In Ihrem Alter gehören Sie zur Risikogruppe. Machen Sie sich persönlich Gedanken?
Ja. So oft wie ich mir zur Zeit die Hände wasche, habe ich das früher nie gemacht.
Werden Sie nach der Öffnung selbst noch Fahrstunden anbieten?
Ich denke nicht. Aber den Theorieunterricht werde ich schon noch machen. Wenn man etwas gerne macht, kann man sich schlecht trennen. Und dort kann ich auch zwei Meter Abstand halten.

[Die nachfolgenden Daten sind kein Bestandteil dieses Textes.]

One subsystem of 997 (emmaatlls/git_repository_emma), a genome-scale metabolic model of an organism or community that the file does not name: 19 reactions and 4 genes.
The model file names no subsystems; reactions are grouped by the subsystem or pathway that their identifiers have in BiGG, VMH, KEGG or MetaCyc.

reaction | equation | compartment | EC | gene rule | PMID
1 Pyrroline 2 carboxylate cyclation | 5-Amino-2-oxopentanoate <-> 1-Pyrroline-2-carboxylate + H2O + H+ | cytosol | - | spontaneous | -
Aminopeptidase  Ala His | L alaninylhistidine + H2O -> L-Alanine + L-Histidine | cytosol | - | HOBPFJ_00696 or HOBPFJ_04843 | -
Aminopeptidase  Ala Leu | L alaninylleucine + H2O -> L-Alanine + L-Leucine | cytosol | - | HOBPFJ_00696 or HOBPFJ_04843 | -
Hydrolysis of Leucylleucine in the small intestine for cellular uptake | H2O + Leucylleucine <-> 2 L-Leucine | cytosol | 3.4.13 | HOBPFJ_00696 or HOBPFJ_04843 | -
Aminopeptidase  Ala Thr | L alaninylthreonine + H2O -> L-Alanine + L-Threonine | cytosol | - | HOBPFJ_00696 or HOBPFJ_04843 | -
Aminopeptidase  Ala Trp | L alaninyltryptophan + H2O -> L-Alanine + L-Tryptophan | cytosol | - | HOBPFJ_00696 or HOBPFJ_04843 | -
Aminopeptidase  Gly Gln | L glycinylglutamine + H2O -> L-Glutamine + Glycine | cytosol | - | HOBPFJ_00696 or HOBPFJ_04843 | -
Aminopeptidase  Gly Glu | L glycinylglutamate + H2O -> L-Glutamate + Glycine | cytosol | - | HOBPFJ_00696 or HOBPFJ_04843 | -
Aminopeptidase  Gly Met | L Glycinylmethionine + H2O -> Glycine + L-Methionine | cytosol | - | HOBPFJ_00696 or HOBPFJ_04843 | -
Aminopeptidase  Gly Ser | L glycinylserine + H2O -> Glycine + L-Serine | cytosol | - | HOBPFJ_00696 or HOBPFJ_04843 | -
Aminopeptidase  His Gly | H2O + L histidinylglycine -> Glycine + L-Histidine | cytosol | - | HOBPFJ_00696 or HOBPFJ_04843 | -
Aminopeptidase  His His | H2O + L histidinylhistidine -> 2 L-Histidine | cytosol | - | HOBPFJ_00696 or HOBPFJ_04843 | -
Beta Alaninamide amidohydrolase | Beta Alaninamide + H2O -> Beta-Alanine + Ammonium | cytosol | - | HOBPFJ_01143 or HOBPFJ_04896 | -
Beta alanine L alanine dipeptidase | Beta alanylL alanine + H2O -> D-Alanine + L-Alanine | cytosol | - | HOBPFJ_01143 | -
Beta alanine beta alanine dipeptidase | Beta alanyl beta alanine + H2O -> 2 D-Alanine | cytosol | - | HOBPFJ_01143 | -
Beta alanine L glycine dipeptidase | Beta alanylL glycine + H2O -> D-Alanine + Glycine | cytosol | - | HOBPFJ_01143 | -
Beta alanine L leucine dipeptidase | Beta alanylL leucine + H2O -> D-Alanine + L-Leucine | cytosol | - | HOBPFJ_01143 | -
Hydrolysis of glycylycine for uptake | Glycylglycine + H2O -> 2 Glycine | cytosol | - | HOBPFJ_00696 or HOBPFJ_04843 | -
Hydrolysis of glycylphenylalanine | Glycylphenylalanine + H2O -> Glycine + L-Phenylalanine | cytosol | 3.4.11.2 | HOBPFJ_00696 or HOBPFJ_04843 | -

Subsystem: Alternate Carbon and Nitrogen source, Dipeptide Metabolism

Vermissen Sie den Kontakt zu den Fahrschülern?
Und wie. Unsere Kunden sind alle jung und ich heiße nur noch so. Der Kontakt mit ihnen ist schön. Er hält körperlich und geistig fit. Anders als mit meinen gleichaltrigen Bekannten spricht man mit Fahrschülern nicht über Krankheiten, sondern eher darüber, wie man in die Disco oder wieder nach Hause kommt.
Wie halten Sie sich derzeit körperlich fit?
Ich kenne jetzt jeden Weg im Heidelberger Stadtwald, in Gaiberg, wo ich wohne, und in Neckargemünd, den man mit dem Fahrrad abfahren kann. Meine Frau und ich haben uns E-Bikes gekauft. Damit können wir den Schwierigkeitsgrad unseres Fitnessprogramms selbst einstellen.